Falling oil prices are one obvious reason for Alberta’s pending red ink. Past spending commitments are another; more on that in a moment. First, let’s consider the sales tax question on its own merits.
Pure consumption taxes such as the GST make more sense by design than business or personal income taxes. (For the record, a sales tax can be a consumption tax but they are not always the same thing. Space does not permit an explanation of the differences, but my analysis is about consumption taxes; think of the GST as one example.)
To understand why taxing consumption is preferable to other types of taxes, consider the alternatives: high business taxes impede investment and job creation (see France over the last several decades); high income taxes harm the ability of people to save and invest in their future (see Quebec and Ontario).
In contrast, if governments can lower and moderate those two taxes through the use of consumption taxes (which can be designed to exempt low-income earners), economies face less distortion. That’s because consumption taxes have a smaller adverse effect on people’s incentive to do economically productive things like work, save, invest, or be entrepreneurial.
Some proponents of a sales tax (or a consumption tax) argue for it with reference to Alberta’s rising budgetary red ink, or the province’s reliance on resource revenues, or the desire to deposit money into the Alberta Heritage Savings Trust Fund.
But that should, first, bring us back to government spending.

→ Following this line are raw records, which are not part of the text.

Acetyl-CoA biosynthesis in Amycolatopsis vancoresmycina DSM 44592

Class: Metabolic intermediate biosynthesis. Proteins placed by automatic annotation (unreviewed entries).

Sub-pathway: acetyl-CoA from acetate
Step 1 of 2: acetate kinase (EC 2.7.2.1). Genes: ackA (H480_01939, R1GGE1)
  acetate + ATP = acetyl phosphate + ADP [RHEA:11352]
Acetyl-CoA biosynthesis in Arthrobacter rhombi

Class: Metabolic intermediate biosynthesis. Proteins placed by automatic annotation (unreviewed entries).

Sub-pathway: acetyl-CoA from acetate
Step 1 of 2: acetate kinase (EC 2.7.2.1). Genes: ackA (FM101_07230, A0A1R4G234)
  acetate + ATP = acetyl phosphate + ADP [RHEA:11352]
Step 2 of 2: phosphate acetyltransferase (EC 2.3.1.8). Genes: FM101_07225 (A0A1R4G280)
  acetyl-CoA + phosphate = acetyl phosphate + CoA [RHEA:19521]
Acetyl-CoA biosynthesis in Vreelandella subterranea

Class: Metabolic intermediate biosynthesis. Proteins placed by automatic annotation (unreviewed entries).

Sub-pathway: acetyl-CoA from acetate
Step 1 of 2: acetate kinase (EC 2.7.2.1). Genes: ackA (SAMN04487958_104247, A0A1H9T8N6)
  acetate + ATP = acetyl phosphate + ADP [RHEA:11352]
Step 2 of 2: phosphate acetyltransferase (EC 2.3.1.8). Genes: SAMN04487958_104246 (A0A1H9T8E0)
  acetyl-CoA + phosphate = acetyl phosphate + CoA [RHEA:19521]
Acetyl-CoA biosynthesis in Trichoderma virens Gv29-8

Class: Metabolic intermediate biosynthesis. Proteins placed by automatic annotation (unreviewed entries).

Sub-pathway: acetyl-CoA from acetate
Step 1 of 2: acetate kinase (EC 2.7.2.1). Genes: TRIVIDRAFT_75459 (G9N905)
  acetate + ATP = acetyl phosphate + ADP [RHEA:11352]
Acetyl-CoA biosynthesis in Pseudomonas azotoformans

Class: Metabolic intermediate biosynthesis. Proteins placed by automatic annotation (unreviewed entries).

Sub-pathway: acetyl-CoA from acetate
Step 2 of 2: phosphate acetyltransferase (EC 2.3.1.8). Genes: BLL37_26055 (A0A1V2J870)
  acetyl-CoA + phosphate = acetyl phosphate + CoA [RHEA:19521]
Organism: Hujiaoplasma nucleasis. Proteins placed by automatic annotation (unreviewed entries).

Sub-pathway: acetyl-CoA from acetate
Step 1 of 2: acetate kinase (EC 2.7.2.1). Genes: ackA (HF295_06940, A0A7L6N526)
  acetate + ATP = acetyl phosphate + ADP [RHEA:11352]

Pathway: acetyl-CoA biosynthesis (metabolic intermediate biosynthesis) in Hujiaoplasma nucleasis.
One subsystem of fwgem Scytosiphon promiscuus MALE, a genome-scale metabolic model of Scytosiphon promiscuus: 4 reactions and 9 genes.

reaction | equation | compartment | EC | gene rule | PMID
D-Glucose-6-phosphate:NADP+ 1-oxoreductase | D-glucopyranose 6-phosphate + NADP+ => H+ + 6-phospho D-glucono-1,5-lactone + NADPH | cytosol | - | (S_promiscuus_M_contig5_14440_1) or (S_promiscuus_M_contig5_14449_1) or (S_promiscuus_M_contig42_13219_1) or (S_promiscuus_M_contig13_2171_1) or (S_promiscuus_M_contig5_14440_1 and S_promiscuus_M_contig5_14449_1) | -
IDH (ambiguous) | D-threo-isocitrate + NADP+ <=> 2-oxoglutarate + CO2 + NADPH | cytosol | - | S_promiscuus_M_contig10_1212_1 | -
ATP:NAD+ 2'-phosphotransferase | NAD+ + ATP => H+ + NADP+ + ADP | cytosol | - | (S_promiscuus_M_contig37_11337_1) or (S_promiscuus_M_contig28_8149_1) or (S_promiscuus_M_contig5_14814_1) or (S_promiscuus_M_contig29_8450_1) | -
NADH kinase | NADH + ATP => H+ + NADPH + ADP | cytosol | - | S_promiscuus_M_contig29_8450_1 | -

Genes: S_promiscuus_M_contig5_14440_1, S_promiscuus_M_contig5_14449_1, S_promiscuus_M_contig42_13219_1, S_promiscuus_M_contig13_2171_1, S_promiscuus_M_contig10_1212_1, S_promiscuus_M_contig37_11337_1, S_promiscuus_M_contig28_8149_1, S_promiscuus_M_contig5_14814_1, S_promiscuus_M_contig29_8450_1

Subsystem: NAD/NADP-NADH/NADPH cytosolic interconversion (yeast)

In his recent statement, Premier Prentice remarked that “I’m not getting into dissecting how we ended up where we are.”
Actually, such a dissection is exactly what’s needed, especially in light of talks about a new sales tax—or any other tax hike.
The province of Alberta is “dependent” on resource revenues the way an employee with a $60,000 income is dependent on a one-time $15,000 Christmas bonus. Start to incur obligations that presume $75,000 each year and you’re in trouble.

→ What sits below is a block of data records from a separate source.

Organism: Aegilops tauschii

Inferred computationally, by protein orthology, from the curated rice pathway; names of forms and residue numbers follow that pathway's proteins.

Steps (the source gives no order; links and order are inferred where one step's product is used by another):

Step 1: SnRK2 + ATP => phospho-SnRK2 + ADP
Reaction: ATP + SnRK2 -> ADP + phospho-SnRK2
Compartment: cytosol
Catalysed by: SnRK2, protein kinase activity
Where:
  SnRK2 = any of LOC109783769, AET4Gv20165300
  phospho-SnRK2 = any of phospho-AET5Gv20196700 (LOC109783769), phospho-AET4Gv20165300, phospho-AET5Gv20928200 (LOC109786538)
  phospho-AET5Gv20196700 (LOC109783769): with phosphorylated residue
  phospho-AET4Gv20165300: with phosphorylated residue
  phospho-AET5Gv20928200 (LOC109786538): with phosphorylated residue
Followed by: step 2

Step 2: KAT1-like + ATP -> phospho-KAT1-like + ADP
Reaction: AET6Gv20412700 [plasma membrane] + ATP [cytosol] -> ADP [cytosol] + phospho-AET6Gv20412700 [plasma membrane]
Catalysed by: phospho-SnRK2 [cytosol], protein kinase activity
Where:
  phospho-AET6Gv20412700: with phosphorylated residue

Step 3: PP2C and SAPK8 form an PP2C:SAPK8 complex
Reaction: PP2C + SnRK2 -> PP2C:SnRK2 heterodimer
Compartment: cytosol
Where:
  PP2C = any of LOC109749752, AET1Gv20867000, AET3Gv20814900, LOC109744884, AET1Gv21039300
  PP2C:SnRK2 heterodimer = complex of PP2C, SnRK2

Step 4: CPK6-like + 6 Ca++ -> activated CPK6-like
Reaction: 4 Ca2+ + CPK6 like -> Activated CPK6 like
Compartment: cytosol
Negative regulators: PP2C
Where:
  CPK6 like = any of LOC109738406, LOC109779705
  Activated CPK6 like = complex of 4 Ca2+, CPK6 like

Genes (11): AET1Gv20867000, AET1Gv21039300, AET3Gv20814900, AET4Gv20165300, AET6Gv20412700, LOC109738406, LOC109744884, LOC109749752, LOC109779705, LOC109783769, LOC109786538

Name of the pathway: Abscisic acid (ABA) mediated signaling
Plant Reactome R-ATA-3899351; GO: abscisic acid-activated signaling pathway (GO:0009738)

Parent pathway: ABA biosynthesis and mediated signaling; Response to Drought; HSFA7/ HSFA6B-regulatory network-induced by drought and ABA.; Response to salinity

The province could have better controlled past spending but instead, since the mid-2000s, made the same mistake as the employee expecting an annual Christmas bonus.
Here are the hard facts: Back in 1993/94, per person program spending (in real dollars) was $8,978. The Ralph Klein government including then Finance Minister Jim Dinning cut that back to $6,828 per person by 1996/97.
By 2004/05, per person program spending had risen to $8,965—back to where it was before the mid-1990s budget cuts.
Even if the province kept spending at these elevated levels, but restrained future increases within the bounds of inflation plus population growth (after 2004/05), the province would have produced surpluses in every year since, including during the recession.
Instead, successive premiers and finance ministers let program spending get away from them. (That included refusing to moderate public sector compensation including pensions, for example.) By 2012/13 Alberta spent $10,672 per person on government programs.
That extra spending, beyond inflation and population growth, meant that the province spent $300 billion on programs between 2005/06 and 2012/13 instead of $259 billion—a $41 billion difference.
Let’s be clear. A consumption tax in Alberta makes sense if it is revenue neutral, where the government receives the same amount of money despite any changes to the tax system.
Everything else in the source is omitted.